## Description of the task
Please state the number of lines in the entries below where the word "carrier" appears. Include nothing else.

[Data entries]
LJP005 MDAMB231 24H-HG-5-113-01-10
Homo sapiens, Enrichr library LINCS L1000 Chem Pert

Set type: genes differentially expressed after treatment with a drug or compound
Resource: https://clue.io/

Up-regulated or higher (70):
- SOD2 (superoxide dismutase 2)
- RSL1D1 (ribosomal L1 domain containing 1)
- TSPAN7 (tetraspanin 7)
- H2BC12 (H2B clustered histone 12)
- MAP3K8 (mitogen-activated protein kinase kinase kinase 8)
- SLC16A1 (solute carrier family 16 member 1)
- PEG10 (paternally expressed 10)
- MXRA5 (matrix remodeling associated 5)
- CRYAB (crystallin alpha B)
- CBLB (Cbl proto-oncogene B)
- IGKC (immunoglobulin kappa constant)
- SELENOP (selenoprotein P)
- SIRT1 (sirtuin 1)
- NISCH (nischarin)
- C1R (complement C1r)
- OLFM1 (olfactomedin 1)
- MEF2C (myocyte enhancer factor 2C)
- HSPA6 (heat shock protein family A (Hsp70) member 6)
- DNAJB2 (DnaJ heat shock protein family (Hsp40) member B2)
- RGS16 (regulator of G protein signaling 16)
- SCAND1 (SCAN domain containing 1)
- NTRK2 (neurotrophic receptor tyrosine kinase 2)
- KRT14 (keratin 14)
- RARRES2 (retinoic acid receptor responder 2)
- SLC2A3 (solute carrier family 2 member 3)
- PROS1 (protein S)
- PJA1 (praja ring finger ubiquitin ligase 1)
- BCL6 (BCL6 transcription repressor)
- KRT17 (keratin 17)
- SAT1 (spermidine/spermine N1-acetyltransferase 1)
- PI3 (peptidase inhibitor 3)
- APPBP2 (amyloid beta precursor protein binding protein 2)
- SERPINF1 (serpin family F member 1)
- CGRRF1 (cell growth regulator with ring finger domain 1)
- ACKR3 (atypical chemokine receptor 3)
- FLRT2 (fibronectin leucine rich transmembrane protein 2)
- FRY (FRY microtubule binding protein)
- RUNX3 (RUNX family transcription factor 3)
- TENT5A (terminal nucleotidyltransferase 5A)
- HMBOX1 (homeobox containing 1)
- NUPR1 (nuclear protein 1, transcriptional regulator)
- CADM1 (cell adhesion molecule 1)
- PHF20 (PHD finger protein 20)
- PCDH7 (protocadherin 7)
- TCF4 (transcription factor 4)
- RAPGEF5 (Rap guanine nucleotide exchange factor 5)
- RGS5 (regulator of G protein signaling 5)
- GPM6B (glycoprotein M6B)
- FBLN1 (fibulin 1)
- MXI1 (MAX interactor 1, dimerization protein)
- C1orf115 (chromosome 1 open reading frame 115)
- SLC1A1 (solute carrier family 1 member 1)
- SYBU (syntabulin)
- SPARCL1 (SPARC like 1)
- A2M (alpha-2-macroglobulin)
- CAMLG (calcium modulating ligand)
- SULT1A1 (sulfotransferase family 1A member 1)
- NR4A2 (nuclear receptor subfamily 4 group A member 2)
- PDZD2 (PDZ domain containing 2)
- SLPI (secretory leukocyte peptidase inhibitor)
- FOLR1 (folate receptor alpha)
- ANKRD10 (ankyrin repeat domain 10)
- H1-2 (H1.2 linker histone, cluster member)
- ITM2A (integral membrane protein 2A)
- POSTN (periostin)
- FGL2 (fibrinogen like 2)
- GAS1 (growth arrest specific 1)
- DEFB1 (defensin beta 1)
- PDE2A (phosphodiesterase 2A)
- LGALS8 (galectin 8)

Down-regulated or lower (37):
AQP3 ARPC1B AXL BAG2 CIRBP CLDN3 DCTD DKK1 ELOVL6 ENO1 F3 IDH2 IGFBP4 KCNJ16 LDHB LRRC17 MAPKAPK3 MICAL2 MYBL1 MYCBP MYOF NIT2 NMI NRP1 PCNA
PHLDA1 RPA2 RRM2 SCCPDH SDC1 SLC16A3 STC1 TAX1BP3 TFDP1 TOP2A TSPYL5 VRK1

## Result for this task
3